Faster Agent Enablement

Teams can expose existing Hyphen APIs as MCP tools instead of building a new integration layer for every AI use case.

Cleaner Partner Integration

Partners can consume an MCP URL and use approved platform capabilities without manually wiring every endpoint.

Better Governance

Credentials, schemas, access patterns, and operational controls stay managed at the platform layer.

Reusable Healthcare Capabilities

The same underlying data and APIs can support Hyphen products, partner integrations, MCP servers, agents, and future workflows.

A Foundation for Agentic Workflows

Once APIs are exposed as MCP tools, agents can do more than answer questions. They can take action across eligibility, care management, authorization, clinical review, and other healthcare workflows.

What to Be Thoughtful About

MCP makes APIs easier for agents to call. That also means teams need to be intentional about what they expose.

Not every API should become an MCP tool.

Good MCP tools should map to meaningful healthcare actions. For example:

Check eligibility
Find a patient
Retrieve care gaps
Submit documentation
Start an authorization workflow
They should not simply expose every internal endpoint and also avoid vague schemas.

Finally, MCP tools should be designed for real-world failure.

Eligibility checks can return no match, multiple matches, inactive coverage, or downstream errors. Those outcomes should be explicit in the response so the agent does not confuse “not eligible” with “system unavailable.”


Closing Thoughts

MCP on Hyphen is a natural next step in making healthcare data and workflows agent-ready.

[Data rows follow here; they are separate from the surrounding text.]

# Pilosella lactucella (part 2 of 4)

GT1
  DAPILA1EN1_LOCUS20384 [CAN4918787.1]
  DAPILA1EN1_LOCUS25691 [CAN4932471.1]
  DAPILA1EN2_LOCUS31323 [CAN5016484.1]
  DAPILA1EN2_LOCUS16553 [CAN4984480.1]
  DAPILA1EN1_LOCUS9147 [CAN4894006.1]
  DAPILA1EN2_LOCUS10003 [CAN4971186.1]
  DAPILA1EN2_LOCUS10004 [CAN4971188.1]
  DAPILA1EN1_LOCUS11419 [CAN4900627.1]
  DAPILA1EN2_LOCUS32346 [CAN5017583.1]
  DAPILA1EN1_LOCUS30007 [CAN4940445.1]
  DAPILA1EN1_LOCUS25154 [CAN4931397.1]
  DAPILA1EN2_LOCUS32276 [CAN5017513.1]
  DAPILA1EN1_LOCUS20788 [CAN4919595.1]
  DAPILA1EN1_LOCUS4480 [CAN4884415.1]
  DAPILA1EN2_LOCUS32274 [CAN5017511.1]
  DAPILA1EN1_LOCUS13785 [CAN4904830.1]
  DAPILA1EN2_LOCUS20110 [CAN4992815.1]
  DAPILA1EN1_LOCUS14458 [CAN4907804.1]
  DAPILA1EN2_LOCUS32659 [CAN5017896.1]
  DAPILA1EN1_LOCUS15093 [CAN4909074.1]
  DAPILA1EN1_LOCUS30662 [CAN4941100.1]
  DAPILA1EN2_LOCUS21393 [CAN4994825.1]
  DAPILA1EN1_LOCUS30236 [CAN4940674.1]
  DAPILA1EN1_LOCUS19507 [CAN4917033.1]
  DAPILA1EN2_LOCUS19534 [CAN4991663.1]
  DAPILA1EN1_LOCUS13934 [CAN4906756.1]
  DAPILA1EN1_LOCUS20765 [CAN4919549.1]
  DAPILA1EN1_LOCUS26765 [CAN4933898.1]
  DAPILA1EN2_LOCUS25777 [CAN5004718.1]
  DAPILA1EN1_LOCUS20720 (fragment) [CAN4919459.1]
  DAPILA1EN1_LOCUS9833 [CAN4899041.1]
  DAPILA1EN1_LOCUS17568 [CAN4915001.1]
  DAPILA1EN2_LOCUS15477 (fragment) [CAN4982328.1]
  DAPILA1EN1_LOCUS28829 [CAN4939267.1]
  DAPILA1EN1_LOCUS29175 [CAN4939613.1]
  DAPILA1EN1_LOCUS15968 (fragment) [CAN4910824.1]
  DAPILA1EN2_LOCUS32344 [CAN5017581.1]
  DAPILA1EN1_LOCUS17476 [CAN4914836.1]
  DAPILA1EN1_LOCUS11978 (fragment) [CAN4901216.1]
  DAPILA1EN1_LOCUS8283 [CAN4892278.1]
  DAPILA1EN1_LOCUS27197 [CAN4934330.1]
  DAPILA1EN1_LOCUS6825 [CAN4890221.1]
  DAPILA1EN2_LOCUS25780 [CAN5004721.1]
  DAPILA1EN2_LOCUS13036 (fragment) [CAN4975352.1]
  DAPILA1EN1_LOCUS21160 [CAN4922292.1]
  DAPILA1EN1_LOCUS15116 [CAN4909120.1]
  DAPILA1EN2_LOCUS14100 [CAN4977391.1]
  DAPILA1EN2_LOCUS32345 [CAN5017582.1]
  DAPILA1EN2_LOCUS14839 [CAN4981052.1]
  DAPILA1EN1_LOCUS4161 [CAN4883777.1]
  DAPILA1EN1_LOCUS29660 [CAN4940098.1]
  DAPILA1EN1_LOCUS30726 [CAN4941164.1]
  DAPILA1EN1_LOCUS9835 (fragment) [CAN4899043.1]
  DAPILA1EN2_LOCUS32347 [CAN5017584.1]
  DAPILA1EN1_LOCUS29333 (fragment) [CAN4939771.1]
  DAPILA1EN1_LOCUS8282 [CAN4892276.1]
  DAPILA1EN2_LOCUS21435 [CAN4994867.1]
  DAPILA1EN1_LOCUS20494 [CAN4919007.1]
  DAPILA1EN2_LOCUS14812 (fragment) [CAN4980998.1]
  DAPILA1EN1_LOCUS29662 [CAN4940100.1]
  DAPILA1EN1_LOCUS14482 [CAN4907852.1]
  DAPILA1EN2_LOCUS35330 (fragment) [CAN5024176.1]
  DAPILA1EN2_LOCUS35130 [CAN5023976.1]
  DAPILA1EN1_LOCUS21326 [CAN4922624.1]
  DAPILA1EN1_LOCUS14459 [CAN4907806.1]
  DAPILA1EN1_LOCUS23371 (fragment) [CAN4926714.1]
  DAPILA1EN1_LOCUS5265 [CAN4888342.1]
  DAPILA1EN1_LOCUS26302 [CAN4933435.1]
  DAPILA1EN1_LOCUS19508 [CAN4917035.1]
  DAPILA1EN2_LOCUS23387 [CAN4999160.1]
  DAPILA1EN1_LOCUS13786 [CAN4904832.1]
  DAPILA1EN1_LOCUS17907 (fragment) [CAN4915340.1]
  DAPILA1EN2_LOCUS31612 [CAN5016775.1]
  DAPILA1EN2_LOCUS17405 (fragment) [CAN4985366.1]
  DAPILA1EN2_LOCUS25273 [CAN5002393.1]
  DAPILA1EN1_LOCUS14226 [CAN4907340.1]
  DAPILA1EN1_LOCUS11075 [CAN4900283.1]
  DAPILA1EN1_LOCUS29658 [CAN4940096.1]
  DAPILA1EN1_LOCUS30724 [CAN4941162.1]
  DAPILA1EN2_LOCUS21360 [CAN4994792.1]
  DAPILA1EN2_LOCUS34692 (fragment) [CAN5023499.1]
  DAPILA1EN2_LOCUS23310 [CAN4999083.1]
  DAPILA1EN1_LOCUS16047 [CAN4910934.1]
  DAPILA1EN2_LOCUS34643 [CAN5023450.1]
  DAPILA1EN2_LOCUS14816 [CAN4981006.1]
  DAPILA1EN2_LOCUS22308 (fragment) [CAN4998081.1]
  DAPILA1EN2_LOCUS16841 (fragment) [CAN4984802.1]
  DAPILA1EN1_LOCUS7759 [CAN4891226.1]
  DAPILA1EN1_LOCUS16071 [CAN4910958.1]
  DAPILA1EN2_LOCUS26810 [CAN5006611.1]
  DAPILA1EN2_LOCUS31227 [CAN5016379.1]
  DAPILA1EN2_LOCUS34645 (fragment) [CAN5023452.1]
  DAPILA1EN2_LOCUS25107 [CAN5002061.1]
  DAPILA1EN1_LOCUS27198 [CAN4934331.1]
  DAPILA1EN1_LOCUS15695 [CAN4910278.1]
  DAPILA1EN2_LOCUS27318 [CAN5007627.1]
  DAPILA1EN1_LOCUS8328 [CAN4892368.1]
  DAPILA1EN2_LOCUS18443 (fragment) [CAN4989481.1]
  DAPILA1EN2_LOCUS16079 [CAN4983532.1]
  DAPILA1EN1_LOCUS15965 [CAN4910818.1]
  DAPILA1EN1_LOCUS8891 [CAN4893494.1]
  DAPILA1EN2_LOCUS30705 [CAN5015651.1]
  DAPILA1EN1_LOCUS30725 [CAN4941163.1]
  DAPILA1EN2_LOCUS18089 [CAN4988860.1]
  DAPILA1EN2_LOCUS12306 (fragment) [CAN4974622.1]
  DAPILA1EN1_LOCUS20452 (fragment) [CAN4918923.1]
  DAPILA1EN2_LOCUS17997 [CAN4988768.1]
  DAPILA1EN1_LOCUS17567 [CAN4915000.1]
  DAPILA1EN1_LOCUS29994 [CAN4940432.1]
  DAPILA1EN1_LOCUS15300 [CAN4909488.1]
  DAPILA1EN2_LOCUS31595 [CAN5016758.1]
  DAPILA1EN2_LOCUS16080 [CAN4983534.1]
  DAPILA1EN1_LOCUS19495 [CAN4917009.1]
  DAPILA1EN1_LOCUS8304 [CAN4892320.1]
  DAPILA1EN2_LOCUS21420 [CAN4994852.1]
  DAPILA1EN1_LOCUS29992 [CAN4940430.1]
  DAPILA1EN1_LOCUS605 [CAN4875593.1]
  DAPILA1EN1_LOCUS28821 [CAN4939259.1]
  DAPILA1EN1_LOCUS28828 [CAN4939266.1]
  DAPILA1EN2_LOCUS25778 [CAN5004719.1]
  DAPILA1EN2_LOCUS30877 (fragment) [CAN5015995.1]
  DAPILA1EN2_LOCUS18091 [CAN4988862.1]
  DAPILA1EN2_LOCUS14255 [CAN4979884.1]
  DAPILA1EN1_LOCUS15115 [CAN4909118.1]
  DAPILA1EN2_LOCUS27787 (fragment) [CAN5008565.1]
  DAPILA1EN2_LOCUS16470 [CAN4984314.1]
  DAPILA1EN1_LOCUS20383 [CAN4918785.1]
  DAPILA1EN1_LOCUS20801 [CAN4919621.1]
  DAPILA1EN2_LOCUS16502 [CAN4984378.1]
  DAPILA1EN2_LOCUS32658 [CAN5017895.1]
  DAPILA1EN2_LOCUS14813 [CAN4981000.1]
  DAPILA1EN2_LOCUS16073 (fragment) [CAN4983520.1]
  DAPILA1EN2_LOCUS28155 [CAN5009301.1]
  DAPILA1EN2_LOCUS34693 [CAN5023500.1]
  DAPILA1EN1_LOCUS28639 [CAN4938902.1]
  DAPILA1EN2_LOCUS28597 [CAN5010185.1]
  DAPILA1EN1_LOCUS26318 [CAN4933451.1]
  DAPILA1EN2_LOCUS30994 [CAN5016125.1]
  DAPILA1EN1_LOCUS22874 [CAN4925720.1]
  DAPILA1EN2_LOCUS15461 [CAN4982296.1]
  DAPILA1EN2_LOCUS27490 (fragment) [CAN5007971.1]
  DAPILA1EN2_LOCUS31611 [CAN5016774.1]
  DAPILA1EN1_LOCUS23394 [CAN4926760.1]
  DAPILA1EN1_LOCUS8299 (fragment) [CAN4892310.1]
  DAPILA1EN1_LOCUS22774 (fragment) [CAN4925520.1]
  DAPILA1EN2_LOCUS21018 [CAN4994450.1]
  DAPILA1EN1_LOCUS27196 [CAN4934329.1]
  DAPILA1EN1_LOCUS22941 [CAN4925854.1]
  DAPILA1EN1_LOCUS17588 [CAN4915021.1]
  DAPILA1EN1_LOCUS15114 [CAN4909116.1]
GT1
  DAPILA1EN1_LOCUS29352 (fragment) [CAN4939790.1]
  DAPILA1EN2_LOCUS31321 [CAN5016482.1]
  DAPILA1EN1_LOCUS979 [CAN4876398.1]
  DAPILA1EN1_LOCUS28822 (fragment) [CAN4939260.1]
  DAPILA1EN2_LOCUS34781 [CAN5023613.1]
  DAPILA1EN1_LOCUS28817 (fragment) [CAN4939255.1]
  DAPILA1EN1_LOCUS24725 [CAN4930539.1]
  DAPILA1EN2_LOCUS30706 [CAN5015653.1]
  DAPILA1EN1_LOCUS4019 (fragment) [CAN4883493.1]
  DAPILA1EN1_LOCUS27450 (fragment) [CAN4934583.1]
  DAPILA1EN2_LOCUS16376 [CAN4984126.1]
  DAPILA1EN2_LOCUS30389 (fragment) [CAN5015019.1]
  DAPILA1EN1_LOCUS17516 [CAN4914916.1]
  DAPILA1EN1_LOCUS12690 (fragment) [CAN4902640.1]
  DAPILA1EN1_LOCUS15113 [CAN4909114.1]
  DAPILA1EN1_LOCUS14461 [CAN4907810.1]
  DAPILA1EN1_LOCUS30660 [CAN4941098.1]
  DAPILA1EN1_LOCUS8302 (fragment) [CAN4892316.1]
  DAPILA1EN2_LOCUS30897 [CAN5016028.1]
  DAPILA1EN2_LOCUS15481 [CAN4982336.1]
  DAPILA1EN2_LOCUS30396 [CAN5015033.1]
  DAPILA1EN1_LOCUS29351 [CAN4939789.1]
  DAPILA1EN2_LOCUS34024 (fragment) [CAN5022804.1]
  DAPILA1EN1_LOCUS8300 (fragment) [CAN4892312.1]
  DAPILA1EN1_LOCUS15108 (fragment) [CAN4909104.1]
  DAPILA1EN2_LOCUS11343 [CAN4973620.1]
  DAPILA1EN2_LOCUS31322 [CAN5016483.1]
  DAPILA1EN2_LOCUS30393 [CAN5015027.1]
  DAPILA1EN1_LOCUS16118 [CAN4911005.1]
  DAPILA1EN1_LOCUS19503 [CAN4917025.1]
  DAPILA1EN2_LOCUS31850 [CAN5017087.1]
  DAPILA1EN2_LOCUS14819 [CAN4981012.1]
  DAPILA1EN2_LOCUS32075 [CAN5017312.1]
  DAPILA1EN1_LOCUS8303 [CAN4892318.1]
  DAPILA1EN2_LOCUS18119 [CAN4988890.1]
  DAPILA1EN1_LOCUS10050 [CAN4899258.1]
  DAPILA1EN1_LOCUS29754 [CAN4940192.1]
  DAPILA1EN2_LOCUS26812 [CAN5006615.1]
  DAPILA1EN1_LOCUS9111 (fragment) [CAN4893934.1]
  DAPILA1EN1_LOCUS30723 [CAN4941161.1]
  DAPILA1EN1_LOCUS16352 (fragment) [CAN4911239.1]
  DAPILA1EN1_LOCUS20451 [CAN4918921.1]
  DAPILA1EN2_LOCUS16377 (fragment) [CAN4984128.1]
  DAPILA1EN2_LOCUS20119 [CAN4992833.1]
  DAPILA1EN2_LOCUS30382 [CAN5015005.1]
  DAPILA1EN2_LOCUS30160 [CAN5014561.1]
  DAPILA1EN2_LOCUS26273 [CAN5005538.1]
  DAPILA1EN1_LOCUS28815 [CAN4939253.1]
  DAPILA1EN1_LOCUS29174 [CAN4939612.1]
  DAPILA1EN1_LOCUS26300 [CAN4933433.1]
  DAPILA1EN2_LOCUS15679 [CAN4982732.1]
  DAPILA1EN2_LOCUS22822 [CAN4998595.1]
  DAPILA1EN2_LOCUS25512 [CAN5004453.1]
  DAPILA1EN1_LOCUS9305 [CAN4894322.1]
  DAPILA1EN2_LOCUS21020 [CAN4994452.1]
  DAPILA1EN2_LOCUS28845 (fragment) [CAN5010681.1]
  DAPILA1EN1_LOCUS9327 [CAN4894366.1]
  DAPILA1EN2_LOCUS20122 (fragment) [CAN4992839.1]
  DAPILA1EN1_LOCUS30661 [CAN4941099.1]
  DAPILA1EN2_LOCUS14814 [CAN4981002.1]
  DAPILA1EN2_LOCUS31597 [CAN5016760.1]
  DAPILA1EN2_LOCUS30704 [CAN5015649.1]
  DAPILA1EN1_LOCUS5263 (fragment) [CAN4888338.1]
  DAPILA1EN1_LOCUS8329 [CAN4892370.1]
  DAPILA1EN1_LOCUS9837 [CAN4899045.1]
  DAPILA1EN1_LOCUS15094 (fragment) [CAN4909076.1]
  DAPILA1EN1_LOCUS30456 [CAN4940894.1]
  DAPILA1EN2_LOCUS30384 (fragment) [CAN5015009.1]
  DAPILA1EN1_LOCUS17513 (fragment) [CAN4914910.1]
  DAPILA1EN2_LOCUS35131 [CAN5023977.1]
  DAPILA1EN1_LOCUS9048 [CAN4893808.1]
  DAPILA1EN2_LOCUS21130 [CAN4994562.1]
  DAPILA1EN1_LOCUS8301 (fragment) [CAN4892314.1]
  DAPILA1EN1_LOCUS4779 [CAN4887370.1]
  DAPILA1EN2_LOCUS25776 [CAN5004717.1]
  DAPILA1EN2_LOCUS21089 (fragment) [CAN4994521.1]
  DAPILA1EN1_LOCUS16883 (fragment) [CAN4911770.1]
  DAPILA1EN1_LOCUS25839 [CAN4932767.1]
  DAPILA1EN2_LOCUS28181 (fragment) [CAN5009353.1]
  DAPILA1EN2_LOCUS32275 [CAN5017512.1]
  DAPILA1EN1_LOCUS5264 (fragment) [CAN4888340.1]
  DAPILA1EN1_LOCUS5272 [CAN4888356.1]
  DAPILA1EN2_LOCUS14817 [CAN4981008.1]
GT1+GT1
  DAPILA1EN2_LOCUS14815 (fragment) [CAN4981004.1]
  DAPILA1EN1_LOCUS6832 (fragment) [CAN4890228.1]
  DAPILA1EN1_LOCUS25127 (fragment) [CAN4931343.1]
  DAPILA1EN1_LOCUS14457 (fragment) [CAN4907802.1]
  DAPILA1EN1_LOCUS31023 (fragment) [CAN4941461.1]
  DAPILA1EN2_LOCUS34644 [CAN5023451.1]
  DAPILA1EN1_LOCUS393 (fragment) [CAN4874958.1]
  DAPILA1EN2_LOCUS26811 (fragment) [CAN5006613.1]
  DAPILA1EN1_LOCUS26301 (fragment) [CAN4933434.1]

Once data is connected to the platform and made available through trusted APIs, teams can expose those same capabilities as MCP tools without starting a new integration effort each time.

That matters because agentic AI in healthcare will only be useful if agents can work with reliable data, governed access, and real operational workflows.

Hyphen helps create that foundation.

The goal is simple: make it easier for healthcare organizations to move from connected data to usable AI workflows, without turning every new agent experience into a custom engineering project.